По следам сенсаций - Лев Бобров
Шрифт:
Интервал:
Закладка:
Вот несколько графометричьских оценок.
«Письмо лёгкое, скользящее, форма букв почти как у типографского курсива. 5 за правильность, 4 за организованность, подвижность и гибкость, 2 за чёткость. Развитое эстетическое чувство. Порывы, сдерживаемые большим самообладанием. Практический ум, сдержанность, трезвость».
«Почерк плохо организованный, резкий, компактный, неправильный по размерам, со слишком длинными линиями связи. Неровный, лихорадочно деятельный характер, с параноическими тенденциями. Впечатлительность, предполагающая, что субъект способен легко подпадать под влияние чужого мнения».
«За нажим — 3 (текст написан шариковой авторучкой), за чёткость букв, штрихов и строк — 4, за выдержанность размеров и направления — тоже 4. Энергичность, сосредоточенность, систематичность, настойчивость в достижении цели. Гораздо менее выраженная способность поддаваться чуждым влияниям».
Одна-две строчки, а уже что-то сказано о человеке! Конечно, даже в столь лаконичной характеристике не обошлось без какой-то интуитивной дорисовки, этакой ретуши бледного человеческого силуэта, проступающего сквозь контуры почерка.
Но графометристы делают свои выводы не наобум. Они старательно отсеивают из богатого опыта, накопленного психологией и графологией, лишь самое ценное, самое надёжное.
«Если человек не склонен к позёрству, — делился своими заметками Зуев-Инсаров, — не имеет особого тяготения к внешним формам, украшениям (в виде особых значков, жетонов), не отличается кокетством, нарочитостью, аффектированностью в своём поведении, оборотах речи, то он не будет прибегать к украшенности своего письма завитками, дугами и т. п.
Показательным в этом отношении является почерк писарей дореволюционного времени: манерный, аффектированный и щеголеватый. Подобную щеголеватость и примитивное франтовство можно было наблюдать и в поведении, одежде, особой причёске и т. п. Всё это объясняется теми условиями жизни, которые совершенно нивелировали социальное выражение личности и суживали до минимума круг интересов.

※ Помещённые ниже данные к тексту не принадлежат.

A KEGG organism pathway
Organism: Dokdonella aquatica MW10 (Prokaryotes > Bacteria > other Gammaproteobacteria > Lysobacterales)
Only part of this genome's gene assignments is listed here.

Reactions:
L-Methionine => S-Adenosyl-L-methionine. Orthophosphate + Diphosphate + S-Adenosyl-L-methionine <=> ATP + L-Methionine + H2O (R00177, EC 2.5.1.6). Catalysed by S-adenosylmethionine synthetase: metK (ACQQ2N_14420).

The pathway described above: Biosynthesis of various plant secondary metabolites - Dokdonella aquatica MW10
KEGG pathway daqt00999
Class: Metabolism > Biosynthesis of other secondary metabolites
# RNA degradation - Thalassolituus oleivorans MIL-1
KEGG pathway tol03018
Organism: Thalassolituus oleivorans MIL-1 (Prokaryotes > Bacteria > other Gammaproteobacteria > Thalassolituus)
Class: Genetic Information Processing > Folding, sorting and degradation

The correct processing, quality control and turnover of cellular RNA molecules are critical to many aspects in the expression of genetic information. In eukaryotes, two major pathways of mRNA decay exist and both pathways are initiated by poly(A) shortening of the mRNA. In the 5' to 3' pathway, this is followed by decapping which then permits the 5' to 3' exonucleolytic degradation of transcripts. In the 3' to 5' pathway, the exosome, a large multisubunit complex, plays a key role. The exosome exists in archaeal cells, too. In bacteria, endoribonuclease E, a key enzyme involved in RNA decay and processing, organizes a protein complex called degradosome. RNase E or R interacts with the phosphate-dependent exoribonuclease polynucleotide phosphorylase, DEAD-box helicases, and additional factors in the RNA-degrading complex.

Genes
* TOL_3603: dinucleoside polyphosphate hydrolase [K08311; EC 3.6.1.-]
* TOL_1640: hypothetical protein [K08300; EC 3.1.26.12]
* TOL_1567: ATP-dependent RNA helicase [K03732; EC 5.6.2.7]
* TOL_3076: phosphopyruvate hydratase [K01689; EC 4.2.1.11]
* TOL_2711: polyribonucleotide nucleotidyltransferase [K00962; EC 2.7.7.8]
* TOL_0255: ATP-dependent RNA helicase RhlE [K11927; EC 5.6.2.7]
* TOL_0736: ATP-dependent RNA helicase [K11927; EC 5.6.2.7]
* TOL_2047: ATP-dependent RNA helicase [K11927; EC 5.6.2.7]
* TOL_3200: ribonuclease R [K12573; EC 3.1.13.1]
* TOL_2681: DEAD/DEAH box helicase-like protein [K05592; EC 5.6.2.7]
* TOL_0338: ATP-dependent DNA helicase RecQ [K03654; EC 5.6.2.4]
* TOL_3563: transcription termination factor Rho [K03628]
* TOL_0362: predicted metal-dependent RNase [K12574; EC 3.1.-.-]
* TOL_2739: molecular chaperone DnaK [K04043]
* RecName: Full=60 kDa chaperonin (TOL_0725): AltName: Full=GroEL protein; AltName: Full=Protein Cpn60 chaperonin 60 [K04077; EC 5.6.1.7]
* TOL_3025: uncharacterized host factor I protein [K03666]
* TOL_3560: Polyphosphate kinase [K00937; EC 2.7.4.1]
* TOL_3001: tRNA nucleotidyltransferase/poly(A) polymerase [K00970; EC 2.7.7.19]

Подобным специфически канцелярским почерком отличались и мелкие служащие, причём можно было видеть, что чем незначительнее было занимаемое положение, тем чаще украшеннее и манернее был почерк, как будто бы в эту затейливость и фантастичность росчерков автор вкладывал всё стремление к какому-либо проявлению личности, ущемлённой условиями существования. В настоящее время это манерное канцелярское письмо почти совершенно выродилось, как выродился и тот рождённый временем тип «военного писаря».
У человека с обострённой нервной чувствительностью, порывистостью, деятельность которого отличается неравномерностью приложения энергии и характеризуется отдельными, различными по напряжению её вспышками, будет также и почерк отличаться неравномерностью, геометрической невыдержанностью (в нажиме, который будет также распределён неровными по силе мазками, размере букв в одном слове и т. п.). Поэтому профессор Шнейдемиль в своём труде, посвящённом школьному воспитанию («Графология на службе школы»), советует родителям и воспитателям особенно бережно и осторожно относиться к ребёнку, почерк которого показывает подобные особенности».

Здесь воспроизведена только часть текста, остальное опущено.